**Directions for this task**
After locating the line that contains "Unconfirmed direct targets, PMID" in the records below, write out exactly that line and each line after it through the one that contains "hsa-miR-455-3p hsa-let-7i-5p hsa-miR-124-3p", and nothing else.

(Records from a data source)
______

ATP5F1E, ATP5IF1, ATP5MC2, ATP5MC3, ATP5ME, ATP5MF, ATP5MF-PTCD1, ATP5MJ, ATP5PD, ATP5PF, ATP6V0A1, ATP6V0A2, ATP6V0C, ATP6V1A, ATP6V1C1, ATP6V1G2, ATP7B, ATP8B3, ATPAF1, ATPSCKMT, ATRAID, ATRIP, ATRN, ATXN1L, ATXN2,
ATXN2L, ATXN7L2, ATXN7L3, AUP1, AURKA, AURKAIP1, AVL9, AXIN2, AZI2, AZIN1, B2M, B3GNT2, B4GALT1, B4GALT2, B4GALT3, B4GALT4, B4GALT5, B4GALT7, B9D1, BAG2, BAG3, BAG4, BAHD1, BAIAP2, BAMBI,
BANF1, BANP, BAX, BAZ1A, BAZ2A, BAZ2B, BBC3, BBLN, BBS1, BCAM, BCAS2, BCAS4, BCKDHB, BCL10, BCL2L1, BCL2L11, BCL2L2, BCL2L2-PABPN1, BCL3, BCL6, BCLAF1, BDNF-AS, BDP1, BET1L, BFAR,
BHLHE40, BHLHE41, BIRC6, BIVM, BKGD, BLCAP, BLOC1S3, BLOC1S5, BLOC1S5-TXNDC5, BLTP2, BLTP3A, BLTP3B, BMP2K, BMS1, BMS1P4, BNIP3, BOD1L1, BOLA3, BOLA3-DT, BOP1, BORCS8, BORCS8-MEF2B, BPHL, BPIFB2, BPTF,
BRAP, BRAT1, BRCA1, BRD10, BRD3OS, BRD9, BRF2, BRI3, BRMS1L, BRPF3, BRWD1, BRWD1-AS1, BSG, BST2, BTAF1, BTBD1, BTBD7, BTF3L4, BTG1, BTG2, BTG3, BUB3, BUD13, BUD23, BUD31,
BZW2, C10orf88, C11orf24, C11orf58, C11orf65, C11orf71, C11orf91, C12orf57, C14orf93, C15orf61, C16orf46, C16orf95, C17orf75, C18ORF21, C18orf32, C19orf12, C19orf44, C19orf47, C19orf48P, C19orf53, C1GALT1, C1orf115, C1orf122, C1orf159, C1orf174,
C1orf35, C1orf50, C1orf52, C1QBP, C1RL, C1RL-AS1, C20orf144, C20orf204, C21orf58, C21orf91, C2orf15, C2orf42, C2orf69, C2orf72, C2orf76, C3, C3orf18, C3orf38, C4BPA, C4orf33, C4orf46, C5, C5orf24, C5orf63, C6orf120,
C6orf52, C6orf62, C7orf25, C8G, C8orf82, C9orf163, C9orf85, CA5A, CAAP1, CAB39, CABLES2, CACFD1, CADM1, CAGE1, CAHM, CALM1, CALM2, CALR, CALR3, CAMK2D, CAMK2G, CAMK2N1, CAMKMT, CANT1, CANX,
CAPN10, CAPRIN1, CARD16, CARD19, CARD9, CARHSP1, CARMIL3, CARS1, CASC2, CASC3, CASKIN2, CASP3, CASP9, CASS4, CAST, CAT, CATSPER2P1, CATSPERZ, CBFA2T2, CBFB, CBLN3, CBX3, CBX3P2, CBX4, CBX5,
CBX8, CCAR2, CCDC107, CCDC12, CCDC121, CCDC126, CCDC127, CCDC134, CCDC137, CCDC138, CCDC148, CCDC159, CCDC18, CCDC28A, CCDC38, CCDC40, CCDC43, CCDC47, CCDC50, CCDC57, CCDC7, CCDC85B, CCDC85C, CCDC88A, CCDC9,
CCDC90B, CCDC92, CCDC97, CCL15, CCL20, CCN2, CCNC, CCND1, CCNG1, CCNG2, CCNK, CCNL1, CCNT1, CCNYL1, CCT4, CCT5, CCT7, CD164, CD248, CD2AP, CD302, CD68, CDADC1, CDC16, CDC26,
CDC40, CDC42, CDC42BPG, CDC42EP1, CDC42EP4, CDC42SE1, CDC42SE2, CDC6, CDC7, CDCA5, CDCA8, CDCP2, CDIP1, CDK11A, CDK11B, CDK12, CDK13, CDK2AP2, CDK4, CDK5RAP1, CDK5RAP3, CDKN2AIP, CDKN2D, CDS1, CDS2,
CDT1, CEBPA, CEBPB, CEBPD, CEBPZ, CELF1, CELSR3, CEMIP, CEMP1, CENPB, CENPBD1P, CENPN, CENPO, CENPQ, CENPT, CEP131, CEP20, CEP250, CEP43, CEP63, CEP68, CEP78, CEP95, CERK, CERS4,
CERS6, CES1, CETN3, CFAP119, CFAP20, CFAP418, CFL1, CFL2, CFLAR, CGGBP1, CHAF1A, CHAMP1, CHCHD5, CHCHD7, CHD2, CHD4, CHD6, CHD8, CHD9, CHDH, CHKA, CHMP2A, CHMP4A, CHMP4B, CHMP4C,
CHPF, CHPT1, CHRAC1, CHTF8, CIAO1, CIAO2A, CIAPIN1, CIC, CIMIP5, CIPC, CIRBP, CIRBP-AS1, CISD1, CISD3, CITED2, CITED4, CKAP4, CKLF, CKLF-CMTM1, CKS2, CLCN2, CLCN6, CLDN1, CLDN12, CLEC16A,
CLGN, CLHC1, CLIC4, CLK1, CLK4, CLN6, CLP1, CLPB, CLSTN3, CLTC, CLU, CLUH, CLUHP3, CMC1, CMC2, CMTR1, CMTR2, CNBP, CNEP1R1, CNKSR3, CNN3, CNNM3, CNNM4, CNOT1, CNOT11,
CNOT12, CNOT4, CNOT7, CNOT8, CNOT9, CNP, CNPPD1, CNPY3, CNST, COA5, COG1, COG4, COG5, COG7, COG8, COMMD1, COMMD2, COMMD4, COMMD5, COPA, COPB1, COPS2, COPS5, COPS7B, COPS8,
COQ10B, COQ3, COQ4, COQ5, COQ7, COQ9, CORO1C, CORO2A, COTL1, COX10, COX16, COX18, COX19, COX20, COX4I1, COX5A, COX5B, COX7C, COX8A, COXFA4, CP, CPB2, CPE, CPEB2, CPNE1,
CPPED1, CPS1, CPSF1, CPSF3, CPSF4, CPSF6, CPSF7, CRAT, CREB3, CREBBP, CREBRF, CREBZF, CRELD1, CRIM1, CRK, CRLS1, CRTC1, CS, CSAD, CSE1L, CSF3R, CSGALNACT2, CSKMT, CSNK1D, CSNK1G2,
CSNK1G3, CSNK2A1, CSPP1, CSRNP1, CSRNP2, CST3, CSTF1, CSTPP1, CTCF, CTDNEP1, CTDP1, CTDSP1, CTDSP2, CTDSPL, CTF1, CTH, CTNNA1, CTNNB1, CTNNBIP1, CTNS, CTR9, CTSA, CTSB, CTSC, CTSD,
CTSH, CTU2, CUEDC1, CUL1, CUL2, CUL3, CUL4A, CUL7, CUL9, CUTA, CUX1, CWC25, CWC27, CX3CL1, CXADR, CXCL2, CXXC1, CYB5A, CYB5R4, CYBA, CYCS, CYLD, CYP20A1, CYP24A1, CYP27A1,
CYP2W1, CYP3A43, CYREN, CYRIB, CYSTM1, CYTH1, D2HGDH, DAD1, DAGLB, DALRD3, DARS1, DBI, DCAF10, DCAF11, DCAF17, DCAF5, DCAF6, DCAF7, DCAF8, DCDC1, DCP1A, DCPH1, DCPS, DCTN1, DCTN5,
DCTPP1, DCUN1D2, DCUN1D3, DCUN1D5, DCXR, DDAH2, DDHD1, DDI2, DDIT3, DDIT4, DDRGK1, DDX1, DDX10, DDX19B, DDX21, DDX27, DDX3X, DDX42, DDX5, DDX50, DDX51, DDX55, DDX56, DDX6, DEAF1,
DECR2, DEFB1, DEMA1, DENND10, DENND10P1, DENND2B, DENND4B, DENND5A, DENND6B, DENR, DEPDC5, DEPDC7, DEPP1, DERA, DESI2, DEXI, DFFA, DGAT1, DGCR6L, DGCR8, DGUOK, DHCR24, DHODH, DHPS, DHRS1,
DHRS13, DHRS2, DHRS3, DHRS4, DHRS4-AS1, DHRS4L1, DHTKD1, DHX33, DHX34, DHX35, DHX9, DIABLO, DICER1, DICER1-AS1, DIO1, DIP2C-AS1, DISP1, DKC1, DLEU2, DLST, DLX1, DLX4, DMAC2, DMAP1, DMTF1,
DNAAF1, DNAAF10, DNAAF2, DNAAF9, DNAJA1, DNAJA2, DNAJB1, DNAJB11, DNAJB12, DNAJB2, DNAJB4, DNAJB9, DNAJC10, DNAJC14, DNAJC16, DNAJC19, DNAJC2, DNAJC24, DNAJC25, DNAJC25-GNG10, DNAJC27, DNAJC27-AS1, DNAJC30, DNAJC7, DNM1L,
DNM2, DNMT3A, DNMT3B, DNPEP, DNPH1, DNTTIP1, DOC2B, DOCK5, DOP1A, DORIP1, DPEP2, DPH3, DPH5, DPM1, DPM3, DPP4, DPY19L4, DPY30, DR1, DRAM1, DRC10, DRC8, DRG1, DRG2, DSE,
DSN1, DSP, DSTYK, DTD2, DTL, DTWD1, DTX4, DUS1L, DUS4L, DUSP1, DUSP14, DUSP19, DUSP22, DUSP28, DUSP6, DUT, DVL2, DVL3, DXO, DYNC1H1, DYNC1LI1, DYNC2I1, DYNC2I2, DYNLL2, DYNLT2,
DYRK1A, DZANK1, E2F2, E2F3, E2F5, E4F1, EAF2, EAPP, EARS2, EBAG9, EBPL, ECE2, ECHS1, ECI1, ECI2, ECPAS, EDC4, EDEM2, EDF1, EEA1, EEF1A1, EEF1AKMT1, EEF1AKMT2, EEF1AKMT3, EEF1D,
Choriocarcinoma
Homo sapiens, Enrichr library Jensen DISEASES

Set type: genes associated with a disease
Resource: http://diseases.jensenlab.org/

Genes (16):
CSH1, CSH2, CUL7, DIO3OS, ENDOU, ERV3-1, GH2, HCG17, HSA-MIR-371A-3P, HSD11B1L, LINC00629, MIR3713, MIR503HG, PAM, SPATA9, STARD7
# protein C-terminal S-isoprenylcysteine carboxyl O-methyltransferase activity

Organism: Candida parapsilosis CDC317
Source: Gene Ontology annotations
Aspect: molecular function
Evidence codes: IEA electronic annotation

Catalysis of the reaction: S-adenosyl-L-methionine + protein C-terminal S-farnesyl-L-cysteine = S-adenosyl-L-homocysteine + protein C-terminal S-farnesyl-L-cysteine methyl ester.

Genes annotated directly (1):
- CPAR2_603750 (uncharacterized protein): enables, IEA

Identifier: GO:0004671
Synonyms: protein-S-isoprenylcysteine O-methyltransferase activity
Parent terms: is a protein C-terminal carboxyl O-methyltransferase activity; is a S-adenosylmethionine-dependent methyltransferase activity
Organism: Homo sapiens
Source: Enrichr library PFOCR Pathways 2023
Set type: genes read from a pathway figure of a published paper
Resource: https://pfocr.wikipathways.org/

Genes (22):
- ADRA2B (adrenoceptor alpha 2B)
- ANGPTL2 (angiopoietin like 2)
- ANK3 (ankyrin 3)
- CALCRL (calcitonin receptor like receptor)
- CHD2 (chromodomain helicase DNA binding protein 2)
- KRAS (KRas proto-oncogene, GTPase)
- LRAT (lecithin retinol acyltransferase)
- MASTL (microtubule associated serine/threonine kinase like)
- NPS (neuropeptide S)
- NRG2 (neuregulin 2)
- PELO (pelota mRNA surveillance and ribosome rescue factor)
- PTPRR (protein tyrosine phosphatase receptor type R)
- RGS4 (regulator of G protein signaling 4)
- SCN10A (sodium voltage-gated channel alpha subunit 10)
- SHANK3 (SH3 and multiple ankyrin repeat domains 3)
- SLC25A39 (solute carrier family 25 member 39)
- SNTB2 (syntrophin beta 2)
- SSPOP (SCO-spondin, pseudogene)
- SYN2 (synapsin II)
- TBC1D8 (TBC1 domain family member 8)
- UHRF2 (ubiquitin like with PHD and ring finger domains 2)
- VAV3 (vav guanine nucleotide exchange factor 3)

Gene set: PMC7874053 F4
Study: PMC7874053
Organism: Mus musculus
Source: Mouse Genome Informatics, Mammalian Phenotype annotations of single-gene genotypes

Genes whose perturbation gives this phenotype (25):
- Oprl1 (opioid receptor-like 1): Oprl1<tm1Hta>/Oprl1<tm1Hta> PMID:16519664
- Crip2 (cysteine rich protein 2): Crip2<tm1.1Acsc>/Crip2<tm1.1Acsc> PMID:18256252
- Scn10a (sodium channel, voltage-gated, type X, alpha): Scn10a<tm1Jwo>/Scn10a<tm1Jwo> PMID:10448219
- Scn9a (sodium channel, voltage-gated, type IX, alpha): Scn9a<tm1Dgen>/Scn9a<tm1Dgen> PMID:25188265
- Bdkrb1 (bradykinin receptor, beta 1): Bdkrb1<tm1Bdr>/Bdkrb1<tm1Bdr> PMID:10859349
- Col1a1 (collagen, type I, alpha 1): Col1a1<M1Jrt>/Col1a1<+> PMID:26277094
- Trpa1 (transient receptor potential cation channel, subfamily A, member 1): Trpa1<tm1Jul>/Trpa1<+> PMID:16564016
- Asic3 (acid-sensing ion channel 3): Asic3<tm1Pig>/Asic3<tm1Pig> PMID:12060708; Asic3<tm1Wsh>/Asic3<tm1Wsh> PMID:17553498
- Phf24 (PHD finger protein 24): Phf24<tm1.2(HBEGF)Azmo>/Phf24<tm1.2(HBEGF)Azmo> PMID:25242222
- Stoml3 (stomatin (Epb7.2)-like 3): Stoml3<tm1Glwn>/Stoml3<tm1Glwn> PMID:17167420
- Avil (advillin): Avil<tm2(cre)Fawa>/Avil<tm2(cre)Fawa> PMID:30126982
- Hdc (histidine decarboxylase): Hdc<tm1Nagy>/Hdc<tm1Nagy> PMID:16212954
- Pstpip2 (proline-serine-threonine phosphatase-interacting protein 2): Pstpip2<m1Bcs>/Pstpip2<m1Bcs> PMID:22646813
- Tafa4 (TAFA chemokine like family member 4): Tafa4<tm1.1Azmo>/Tafa4<tm1.1Azmo> PMID:24139797
- Prlhr (prolactin releasing hormone receptor): Prlhr<tm1Map>/Prlhr<tm1Map> PMID:16299503
- tmgc38: tmgc38/tmgc38
- Gabrr1 (gamma-aminobutyric acid type A receptor subunit rho 1): Gabrr1<tm1Llu>/Gabrr1<tm1Llu> PMID:12970343
- Trpv1 (transient receptor potential cation channel, subfamily V, member 1): Trpv1<tm1Jul>/Trpv1<tm1Jul> PMID:17553498
- Caskin1 (CASK interacting protein 1): Caskin1<tm1.1Tayk>/Caskin1<tm1.1Tayk> PMID:30359304
- Pnoc (prepronociceptin): Pnoc<tm1Rkr>/Pnoc<tm1Rkr> PMID:16519664
- Trpv4 (transient receptor potential cation channel, subfamily V, member 4): Trpv4<tm1Rck>/Trpv4<tm1Rck> PMID:14581612
- Kcnt1 (potassium channel, subfamily T, member 1): Kcnt1<tm1.2Acsc>/Kcnt1<tm1.2Acsc> PMID:25609627
- Mmp24 (matrix metallopeptidase 24): Mmp24<tm1Ski>/Mmp24<tm1Ski> PMID:14741353
- Il6 (interleukin 6): Il6<tm1Poli>/Il6<tm1Poli> PMID:10215902
- Scn11a (sodium channel, voltage-gated, type XI, alpha): Scn11a<tm1Lex>/Scn11a<tm1Lex> PMID:19931571

Further genes annotated to more specific terms (13):
- Stmn2 (stathmin-like 2)
- Zfhx2 (zinc finger homeobox 2)
- Cd200l2 (CD200 molecule like 2)
- Gabrg1 (gamma-aminobutyric acid type A receptor subunit gamma 1)
- Atpsckmt (ATP synthase C subunit lysine N-methyltransferase)
- Mmp16 (matrix metallopeptidase 16)
- Rab7 (RAB7, member RAS oncogene family)
- Tecpr2 (tectonin beta-propeller repeat containing 2)
- Lpcat2 (lysophosphatidylcholine acyltransferase 2)
- Usp14 (ubiquitin specific peptidase 14)
- Ntn3 (netrin 3)
- Gria1 (glutamate receptor, ionotropic, AMPA1 (alpha 1))
- Cd200r1 (CD200 receptor 1)

Phenotype: abnormal mechanical nociception
abnormal capability to sense pain elicited by mechanical stimulation
Identifier: MP:0002734
Synonyms: mechanical nociception abnormalities
Parent terms: is a abnormal touch/nociception
Child terms with annotated genes: decreased mechanical nociceptive threshold (6); increased mechanical nociceptive threshold (8)
# Leber hereditary optic neuropathy with demyelinating disease of CNS

Organism: Mus musculus
Source: Alliance of Genome Resources disease annotations
Evidence codes: IEA electronic annotation

A Leber plus disease characterized by Leber hereditary optic neuropathy and demyelination in the central nervous system.

Associated genes (1):
- Mecr (mitochondrial trans-2-enoyl-CoA reductase): implicated via orthology, IEA based on ETR1 (Sce)

Identifier: DOID:0111756
Synonyms: optic atrophy with demyelinating disease of CNS
Parent terms: is a Leber plus disease; is a Hereditary Central Nervous System Demyelinating Diseases
Organism: Arabidopsis thaliana
Source: AGRIS AtRegNet

Unconfirmed direct targets, PMID 23825216 (1):
HAK5

Transcription factor: MYR1 (AT5G18240)
# post-embryonic cardiac muscle cell growth involved in heart morphogenesis (GO:0003247)

Organism: Mus musculus
Source: miEAA, GO Annotations indirect mature

microRNAs (2):
- mmu-miR-1192
- mmu-miR-495-3p
Organism: Homo sapiens
Source: miEAA, GO Annotations indirect mature

microRNAs (152):
hsa-miR-6831-5p hsa-miR-324-3p hsa-miR-3689b-3p hsa-miR-3941 hsa-miR-484 hsa-miR-329-3p hsa-miR-490-3p hsa-miR-432-5p hsa-miR-7152-5p hsa-let-7b-5p hsa-miR-221-5p hsa-miR-6845-3p hsa-miR-4436b-3p hsa-miR-7110-3p hsa-miR-3944-5p hsa-miR-6785-5p hsa-miR-24-3p hsa-miR-375-3p hsa-miR-3177-5p hsa-miR-127-5p hsa-miR-4727-5p hsa-miR-7-2-3p hsa-miR-6881-3p hsa-miR-5186 hsa-miR-6516-5p
hsa-miR-4284 hsa-miR-26b-5p hsa-miR-1343-3p hsa-miR-670-3p hsa-miR-6511a-5p hsa-miR-4706 hsa-miR-1913 hsa-miR-603 hsa-miR-4693-5p hsa-miR-1910-3p hsa-miR-6873-3p hsa-miR-7843-5p hsa-miR-6867-5p hsa-miR-6793-3p hsa-miR-744-5p hsa-miR-24-1-5p hsa-miR-7106-5p hsa-miR-210-3p hsa-miR-5699-5p hsa-miR-574-5p hsa-miR-362-3p hsa-miR-3166 hsa-miR-4711-3p hsa-miR-4749-5p hsa-miR-1237-3p
hsa-miR-455-3p hsa-let-7i-5p hsa-miR-124-3p hsa-miR-545-3p hsa-miR-6818-3p hsa-miR-3189-5p hsa-miR-6780a-5p hsa-miR-660-3p hsa-miR-5193 hsa-miR-591 hsa-miR-20a-5p hsa-miR-297 hsa-miR-143-5p hsa-miR-17-5p hsa-miR-6514-5p hsa-let-7d-5p hsa-let-7c-5p hsa-let-7e-5p hsa-miR-6749-3p hsa-miR-335-5p hsa-miR-2355-3p hsa-miR-3927-3p hsa-miR-3909 hsa-miR-4451 hsa-miR-6799-5p
hsa-miR-6883-5p hsa-miR-1286 hsa-miR-5001-3p hsa-miR-6811-5p hsa-miR-377-5p hsa-miR-3619-3p hsa-miR-4446-3p hsa-miR-1236-3p hsa-let-7f-5p hsa-miR-676-3p hsa-miR-8073 hsa-miR-3689c hsa-miR-933 hsa-miR-3155a hsa-miR-149-5p hsa-miR-6783-3p hsa-miR-4632-5p hsa-miR-223-5p hsa-miR-122-5p hsa-miR-1914-5p hsa-miR-6817-3p hsa-miR-626 hsa-miR-877-3p hsa-miR-1251-3p hsa-miR-767-5p
hsa-miR-6086 hsa-miR-4537 hsa-miR-3074-5p hsa-miR-6735-5p hsa-miR-3689a-3p hsa-miR-7851-3p hsa-miR-4802-5p hsa-miR-3912-5p hsa-miR-6876-3p hsa-miR-593-3p hsa-miR-504-3p hsa-miR-622 hsa-miR-4705 hsa-miR-8485 hsa-miR-4500 hsa-miR-6738-3p hsa-miR-8064 hsa-miR-6779-5p hsa-miR-4458 hsa-miR-4758-3p hsa-miR-3155b hsa-miR-18a-3p hsa-miR-6852-3p hsa-miR-5088-5p hsa-miR-6879-5p
hsa-miR-6792-3p hsa-let-7g-5p hsa-miR-1273h-5p hsa-miR-98-5p hsa-miR-7-1-3p hsa-miR-4728-5p hsa-let-7a-5p hsa-miR-136-5p hsa-miR-149-3p hsa-miR-4753-3p hsa-miR-4793-5p hsa-miR-6499-3p hsa-miR-3192-5p hsa-miR-4691-5p hsa-miR-30b-3p hsa-miR-9-5p hsa-miR-567 hsa-miR-3158-3p hsa-miR-548e-5p hsa-miR-511-3p hsa-miR-3130-3p hsa-miR-6721-5p hsa-miR-31-3p hsa-miR-6511b-5p hsa-miR-6895-3p
hsa-miR-4291 hsa-miR-1238-3p

microRNA set: GABA-ergic synapse (GO:0098982)
Relations of Homo sapiens TSTD2 in MSigDB transcription factor motif sets, through Pathway Commons

TSTD2 has its expression controlled by E2F1; ELK1; GABPA; GABPB2; NRF1.
Organism: Homo sapiens
Source: Gene Ontology annotations
Aspect: biological process
Evidence codes: IEA electronic annotation

Genes annotated directly (1):
- NPPA (natriuretic peptide A): involved in, IEA

GO term: negative regulation of collecting lymphatic vessel constriction
Any process that stops, prevents or reduces the frequency, rate or extent of collecting lymphatic vessel constriction.
Identifier: GO:1903815
Synonyms: down regulation of collecting lymphatic vessel constriction; down regulation of lymphatic vessel myogenic constriction; down-regulation of collecting lymphatic vessel constriction; down-regulation of lymphatic vessel myogenic constriction; downregulation of collecting lymphatic vessel constriction; downregulation of lymphatic vessel myogenic constriction
Parent terms: is a negative regulation of multicellular organismal process; is a regulation of collecting lymphatic vessel constriction
Regulates: negatively regulates collecting lymphatic vessel constriction
Organism: Homo sapiens
Source: miEAA, miRWalk GO mature

microRNAs (97):
- hsa-let-7a-5p
- hsa-let-7b-5p
- hsa-let-7d-5p
- hsa-let-7e-5p
- hsa-let-7f-5p
- hsa-miR-1-3p
- hsa-miR-100-5p
- hsa-miR-101-3p
- hsa-miR-103a-3p
- hsa-miR-106b-5p
- hsa-miR-10a-5p
- hsa-miR-10b-5p
- hsa-miR-1180-3p
- hsa-miR-122-5p
- hsa-miR-1226-3p
- hsa-miR-1229-3p
- hsa-miR-124-3p
- hsa-miR-125a-5p
- hsa-miR-125b-2-3p
- hsa-miR-125b-5p
- hsa-miR-1260b
- hsa-miR-128-3p
- hsa-miR-1301-3p
- hsa-miR-1303
- hsa-miR-140-3p
- hsa-miR-141-3p
- hsa-miR-145-5p
- hsa-miR-148a-3p
- hsa-miR-148b-3p
- hsa-miR-149-5p
- hsa-miR-151a-3p
- hsa-miR-16-5p
- hsa-miR-17-5p
- hsa-miR-181a-5p
- hsa-miR-181b-5p
- hsa-miR-182-5p
- hsa-miR-183-5p
- hsa-miR-186-5p
- hsa-miR-18a-3p
- hsa-miR-192-5p
- hsa-miR-193b-3p
- hsa-miR-196a-5p
- hsa-miR-197-3p
- hsa-miR-19b-3p
- hsa-miR-200a-3p
- hsa-miR-200b-3p
- hsa-miR-200c-3p
- hsa-miR-204-5p
- hsa-miR-20a-5p
- hsa-miR-21-5p
- hsa-miR-215-5p
- hsa-miR-221-3p
- hsa-miR-222-3p
- hsa-miR-23a-3p
- hsa-miR-23b-3p
- hsa-miR-24-3p
- hsa-miR-26a-5p
- hsa-miR-26b-5p
- hsa-miR-27a-3p
- hsa-miR-29a-3p
- hsa-miR-29c-5p
- hsa-miR-30a-5p
- hsa-miR-30b-5p
- hsa-miR-30c-5p
- hsa-miR-32-5p
- hsa-miR-320a-3p
- hsa-miR-324-5p
- hsa-miR-330-3p
- hsa-miR-331-3p
- hsa-miR-335-5p
- hsa-miR-339-5p
- hsa-miR-342-5p
- hsa-miR-346
- hsa-miR-34a-5p
- hsa-miR-361-5p
- hsa-miR-365a-3p
- hsa-miR-373-3p
- hsa-miR-374a-5p
- hsa-miR-375-3p
- hsa-miR-423-5p
- hsa-miR-429
- hsa-miR-454-5p
- hsa-miR-455-3p
- hsa-miR-484
- hsa-miR-574-3p
- hsa-miR-615-3p
- hsa-miR-652-3p
- hsa-miR-671-5p
- hsa-miR-7-5p
- hsa-miR-744-5p
- hsa-miR-877-3p
- hsa-miR-877-5p
- hsa-miR-92a-3p
- hsa-miR-93-3p
- hsa-miR-93-5p
- hsa-miR-935
- hsa-miR-98-5p

microRNA set: GO0004221 ubiquitin thiolesterase activity
Compound: LENVATINIB
Species: Homo sapiens
Database: DGIdb

Targets (15):
- FGFR1 (fibroblast growth factor receptor 1): JAX-CKB, TdgClinicalTrial
- KDR (kinase insert domain receptor): inhibitor; GuideToPharmacology, MyCancerGenome, TALC, TTD, TdgClinicalTrial
- YES1 (YES proto-oncogene 1, Src family tyrosine kinase): DTC
- FLT4 (fms related receptor tyrosine kinase 4): inhibitor; GuideToPharmacology, MyCancerGenome, TALC, TdgClinicalTrial
- PDGFRB (platelet derived growth factor receptor beta): TdgClinicalTrial
- CYP3A5 (cytochrome P450 family 3 subfamily A member 5): PharmGKB
- FLT1 (fms related receptor tyrosine kinase 1): inhibitor; TALC, TdgClinicalTrial
- ABCG2 (ATP binding cassette subfamily G member 2 (JR blood group)): PharmGKB
- RET (ret proto-oncogene): inhibitor; CIViC, JAX-CKB, TALC
- PDGFRA (platelet derived growth factor receptor alpha): TdgClinicalTrial
- NRAS (NRAS proto-oncogene, GTPase): JAX-CKB
- CYP3A4 (cytochrome P450 family 3 subfamily A member 4): PharmGKB
- KIT (KIT proto-oncogene, receptor tyrosine kinase): TdgClinicalTrial
- BRAF (B-Raf proto-oncogene, serine/threonine kinase): JAX-CKB
- FGFR2 (fibroblast growth factor receptor 2): inhibitor; JAX-CKB, TALC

______

**Written solution**
Unconfirmed direct targets, PMID 23825216 (1):
HAK5

Transcription factor: MYR1 (AT5G18240)
# post-embryonic cardiac muscle cell growth involved in heart morphogenesis (GO:0003247)

Organism: Mus musculus
Source: miEAA, GO Annotations indirect mature

microRNAs (2):
- mmu-miR-1192
- mmu-miR-495-3p
Organism: Homo sapiens
Source: miEAA, GO Annotations indirect mature

microRNAs (152):
hsa-miR-6831-5p hsa-miR-324-3p hsa-miR-3689b-3p hsa-miR-3941 hsa-miR-484 hsa-miR-329-3p hsa-miR-490-3p hsa-miR-432-5p hsa-miR-7152-5p hsa-let-7b-5p hsa-miR-221-5p hsa-miR-6845-3p hsa-miR-4436b-3p hsa-miR-7110-3p hsa-miR-3944-5p hsa-miR-6785-5p hsa-miR-24-3p hsa-miR-375-3p hsa-miR-3177-5p hsa-miR-127-5p hsa-miR-4727-5p hsa-miR-7-2-3p hsa-miR-6881-3p hsa-miR-5186 hsa-miR-6516-5p
hsa-miR-4284 hsa-miR-26b-5p hsa-miR-1343-3p hsa-miR-670-3p hsa-miR-6511a-5p hsa-miR-4706 hsa-miR-1913 hsa-miR-603 hsa-miR-4693-5p hsa-miR-1910-3p hsa-miR-6873-3p hsa-miR-7843-5p hsa-miR-6867-5p hsa-miR-6793-3p hsa-miR-744-5p hsa-miR-24-1-5p hsa-miR-7106-5p hsa-miR-210-3p hsa-miR-5699-5p hsa-miR-574-5p hsa-miR-362-3p hsa-miR-3166 hsa-miR-4711-3p hsa-miR-4749-5p hsa-miR-1237-3p
hsa-miR-455-3p hsa-let-7i-5p hsa-miR-124-3p hsa-miR-545-3p hsa-miR-6818-3p hsa-miR-3189-5p hsa-miR-6780a-5p hsa-miR-660-3p hsa-miR-5193 hsa-miR-591 hsa-miR-20a-5p hsa-miR-297 hsa-miR-143-5p hsa-miR-17-5p hsa-miR-6514-5p hsa-let-7d-5p hsa-let-7c-5p hsa-let-7e-5p hsa-miR-6749-3p hsa-miR-335-5p hsa-miR-2355-3p hsa-miR-3927-3p hsa-miR-3909 hsa-miR-4451 hsa-miR-6799-5p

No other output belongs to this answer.